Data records
Paper: PMC12903665
Source: Rummagene, which extracts columns of genes from supplementary tables. Genes are given as human symbols even where the study used another organism, and not in the table's order.

Column: 41065_2026_Article_637.nxml-Table_2-Gene_1
Genes (5): SRC, MAPK3, GAPDH, STAT3, EGFR

Column: 41065_2026_637_MOESM3_ESM.pdf-0-Symbol
Genes (35): CCR5, ESR2, JAK1, CDC25A, CFD, SRD5A1, SRC, PTK2, SHBG, SRD5A2, TRPV1, PGR, HSD17B2, NR3C2, STK4, PTGS1, SERPINA6, CYP19A1, MMP9, OXTR, AXL, MMP3, CTSD, AURKA, PTGES, NR3C1, LRRK2, MMP1, CYP17A1, EGFR, PTGS2, PLA2G2A, CCR1, BCL2L1, MET

Column: 41065_2026_637_MOESM3_ESM.pdf-0-Symbol_1
Genes (35): BDKRB1, FGFR1, S1PR1, ALDH2, CPT2, ICAM1, MAOB, IGFBP3, STS, IL2, TGFBR1, CCR2, THRA, TYMP, HDAC2, CTSB, HRAS, ELAVL1, BDKRB2, TNF, MTOR, PAK4, GNRHR, PLAU, HDAC1, NTRK1, CCR9, TEK, BCL2, NAT1, GSTP1, CHRNA7, IDH1, DUSP1, MAPK9

Column: 41065_2026_637_MOESM3_ESM.pdf-1-CYP2C19
Genes (35): XDH, HMOX1, IDO1, MPO, TERT, ABCG2, PTPN11, FABP4, PLK1, AKT1, APEX1, ALOX15, PPARG, AHR, MMP12, DAPK1, GSK3B, MMP2, KDR, HSD17B1, VDR, RARB, F2, CYP26A1, IGF1R, ABCC9, MAPK1, TOP2A, MMP13, CDK6, MAOA, CYP1B1, IL6ST, AURKB, CXCR1

Column: 41065_2026_637_MOESM3_ESM.pdf-1-MBD2
Genes (34): F3, METAP2, ESRRB, CYP1A1, NOS3, TGFB1, CASP9, LIMK1, DNMT3A, EZH2, CBR1, PRKG1, CYP3A4, SERPINE1, VEGFA, PDE1C, PTPN22, SIRT1, HPGD, TH, GPER1, FGFR2, RASGRP1, VCAM1, SLC18A3, CDC42, MST1R, FPR2, BIRC2, PGF, BAD, EZR, CHUK, ADA

Column: 41065_2026_637_MOESM3_ESM.pdf-2-LTB4R
Genes (37): ESR1, EPHA3, ROCK2, IL1B, JUN, ACP1, CXCR2, STAT6, RAF1, CTSG, MMP14, RPS6KB1, MIF, PRKCB, PLG, RORC, NR1H2, STAT3, ROCK1, CETP, CYP24A1, HIF1A, MMP7, BRAF, CXCR3, PTGER3, NR4A1, RBP4, DNMT3B, ADAM17, GSTM1, CASP1, ELANE, CASP8, SELE, ERBB2, IL6

Column: 41065_2026_637_MOESM3_ESM.pdf-2-TP53
Genes (36): ACE, AKR1B1, TYK2, P2RX3, MME, MAPK3, CDK1, LGALS3, DRD2, CRHR1, NOS2, AGTR1, LGALS9, MAPK14, TACR1, MAP2K7, ALOX5, AKR1C3, CSF1R, HPSE, PIK3CA, FLT1, FGF1, COMT, OPRM1, PTGER4, HMGCR, AR, FGF2, EDNRA, CNR1, EPHX1, SLC6A4, AKR1C1, PTGER2, AKR1C2
Gene lists read by software from the paper's tables and supplementary files (Rummagene). Names were converted to human gene symbols, whatever the organism studied; row order is not kept.

Genes (8): TRPA1, TRPC1, TRPC3, TRPM2, TRPM4, TRPM7, TRPV1, TRPV4
Column: ijms-25-04784.nxml-Table_4-TRP_Channel

Genes (7): TRPA1, TRPM2, TRPM3, TRPM8, TRPV1, TRPV2, TRPV4
Column: ijms-25-04784.nxml-Table_2-TRP_Channel

Genes (5): TRPC3, TRPM2, TRPM3, TRPM8, TRPV1
Column: ijms-25-04784.nxml-Table_3-TRP_Channel

Paper: PMC11084600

**TASK PROMPT**
Write out only the lines from the very start of the entries above to the line that includes "IDH1, DUSP1, MAPK9", both ends included, each one unchanged.

**ANSWER SECTION**
Paper: PMC12903665
Source: Rummagene, which extracts columns of genes from supplementary tables. Genes are given as human symbols even where the study used another organism, and not in the table's order.

Column: 41065_2026_Article_637.nxml-Table_2-Gene_1
Genes (5): SRC, MAPK3, GAPDH, STAT3, EGFR

Column: 41065_2026_637_MOESM3_ESM.pdf-0-Symbol
Genes (35): CCR5, ESR2, JAK1, CDC25A, CFD, SRD5A1, SRC, PTK2, SHBG, SRD5A2, TRPV1, PGR, HSD17B2, NR3C2, STK4, PTGS1, SERPINA6, CYP19A1, MMP9, OXTR, AXL, MMP3, CTSD, AURKA, PTGES, NR3C1, LRRK2, MMP1, CYP17A1, EGFR, PTGS2, PLA2G2A, CCR1, BCL2L1, MET

Column: 41065_2026_637_MOESM3_ESM.pdf-0-Symbol_1
Genes (35): BDKRB1, FGFR1, S1PR1, ALDH2, CPT2, ICAM1, MAOB, IGFBP3, STS, IL2, TGFBR1, CCR2, THRA, TYMP, HDAC2, CTSB, HRAS, ELAVL1, BDKRB2, TNF, MTOR, PAK4, GNRHR, PLAU, HDAC1, NTRK1, CCR9, TEK, BCL2, NAT1, GSTP1, CHRNA7, IDH1, DUSP1, MAPK9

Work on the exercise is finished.